___ ENTRIES SHOWN ___

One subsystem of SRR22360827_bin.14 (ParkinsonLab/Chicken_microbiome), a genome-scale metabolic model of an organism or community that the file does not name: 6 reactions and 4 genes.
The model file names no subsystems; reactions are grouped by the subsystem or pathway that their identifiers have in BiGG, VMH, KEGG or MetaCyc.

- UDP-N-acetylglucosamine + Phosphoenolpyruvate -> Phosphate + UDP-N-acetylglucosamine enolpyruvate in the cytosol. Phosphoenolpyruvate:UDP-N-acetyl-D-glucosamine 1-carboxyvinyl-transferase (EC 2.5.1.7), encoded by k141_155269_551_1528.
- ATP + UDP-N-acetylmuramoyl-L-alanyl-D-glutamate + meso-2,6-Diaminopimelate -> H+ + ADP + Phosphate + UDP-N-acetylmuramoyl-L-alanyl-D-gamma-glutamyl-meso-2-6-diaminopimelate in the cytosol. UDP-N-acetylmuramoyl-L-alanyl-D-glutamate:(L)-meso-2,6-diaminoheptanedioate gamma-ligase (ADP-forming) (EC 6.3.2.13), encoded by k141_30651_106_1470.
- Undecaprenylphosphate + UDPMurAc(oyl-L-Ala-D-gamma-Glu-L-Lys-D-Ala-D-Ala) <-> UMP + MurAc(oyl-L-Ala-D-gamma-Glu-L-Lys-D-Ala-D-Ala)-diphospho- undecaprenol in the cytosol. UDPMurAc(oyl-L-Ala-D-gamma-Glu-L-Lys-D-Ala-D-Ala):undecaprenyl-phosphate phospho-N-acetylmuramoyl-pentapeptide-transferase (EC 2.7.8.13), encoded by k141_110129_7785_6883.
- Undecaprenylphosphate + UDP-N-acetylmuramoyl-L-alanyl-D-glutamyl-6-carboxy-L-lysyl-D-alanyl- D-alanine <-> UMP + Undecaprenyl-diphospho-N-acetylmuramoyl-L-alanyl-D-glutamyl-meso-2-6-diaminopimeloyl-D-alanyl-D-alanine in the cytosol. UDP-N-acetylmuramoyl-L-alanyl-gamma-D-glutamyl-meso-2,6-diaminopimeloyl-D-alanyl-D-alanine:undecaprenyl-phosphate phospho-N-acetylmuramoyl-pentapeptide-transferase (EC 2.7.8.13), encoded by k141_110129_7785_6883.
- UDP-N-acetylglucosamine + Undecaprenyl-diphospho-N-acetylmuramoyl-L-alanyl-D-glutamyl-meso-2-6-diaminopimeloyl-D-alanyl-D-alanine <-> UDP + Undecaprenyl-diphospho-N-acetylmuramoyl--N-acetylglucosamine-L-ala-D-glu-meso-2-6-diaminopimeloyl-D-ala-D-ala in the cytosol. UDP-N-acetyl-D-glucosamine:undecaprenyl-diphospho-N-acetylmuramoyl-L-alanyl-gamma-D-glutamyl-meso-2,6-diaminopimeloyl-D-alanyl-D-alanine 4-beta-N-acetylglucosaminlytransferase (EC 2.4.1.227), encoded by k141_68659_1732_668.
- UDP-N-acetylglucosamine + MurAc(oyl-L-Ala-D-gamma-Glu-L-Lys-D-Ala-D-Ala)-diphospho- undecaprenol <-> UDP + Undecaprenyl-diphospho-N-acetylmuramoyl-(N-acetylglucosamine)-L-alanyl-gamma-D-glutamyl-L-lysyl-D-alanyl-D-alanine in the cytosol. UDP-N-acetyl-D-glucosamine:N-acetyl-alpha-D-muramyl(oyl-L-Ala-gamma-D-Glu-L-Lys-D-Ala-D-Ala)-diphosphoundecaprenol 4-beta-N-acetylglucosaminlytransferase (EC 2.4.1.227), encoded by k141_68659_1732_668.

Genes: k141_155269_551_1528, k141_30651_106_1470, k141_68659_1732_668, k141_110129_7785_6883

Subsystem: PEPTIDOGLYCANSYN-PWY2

___

- **PROBLEM STATEMENT**: Print only the lines from the top of the data above down to the line holding "- UDP-N-acetylglucosamine + Phosphoenolpyruvate", inclusive.

- **RESULT OF THE EXERCISE**:
One subsystem of SRR22360827_bin.14 (ParkinsonLab/Chicken_microbiome), a genome-scale metabolic model of an organism or community that the file does not name: 6 reactions and 4 genes.
The model file names no subsystems; reactions are grouped by the subsystem or pathway that their identifiers have in BiGG, VMH, KEGG or MetaCyc.

- UDP-N-acetylglucosamine + Phosphoenolpyruvate -> Phosphate + UDP-N-acetylglucosamine enolpyruvate in the cytosol. Phosphoenolpyruvate:UDP-N-acetyl-D-glucosamine 1-carboxyvinyl-transferase (EC 2.5.1.7), encoded by k141_155269_551_1528.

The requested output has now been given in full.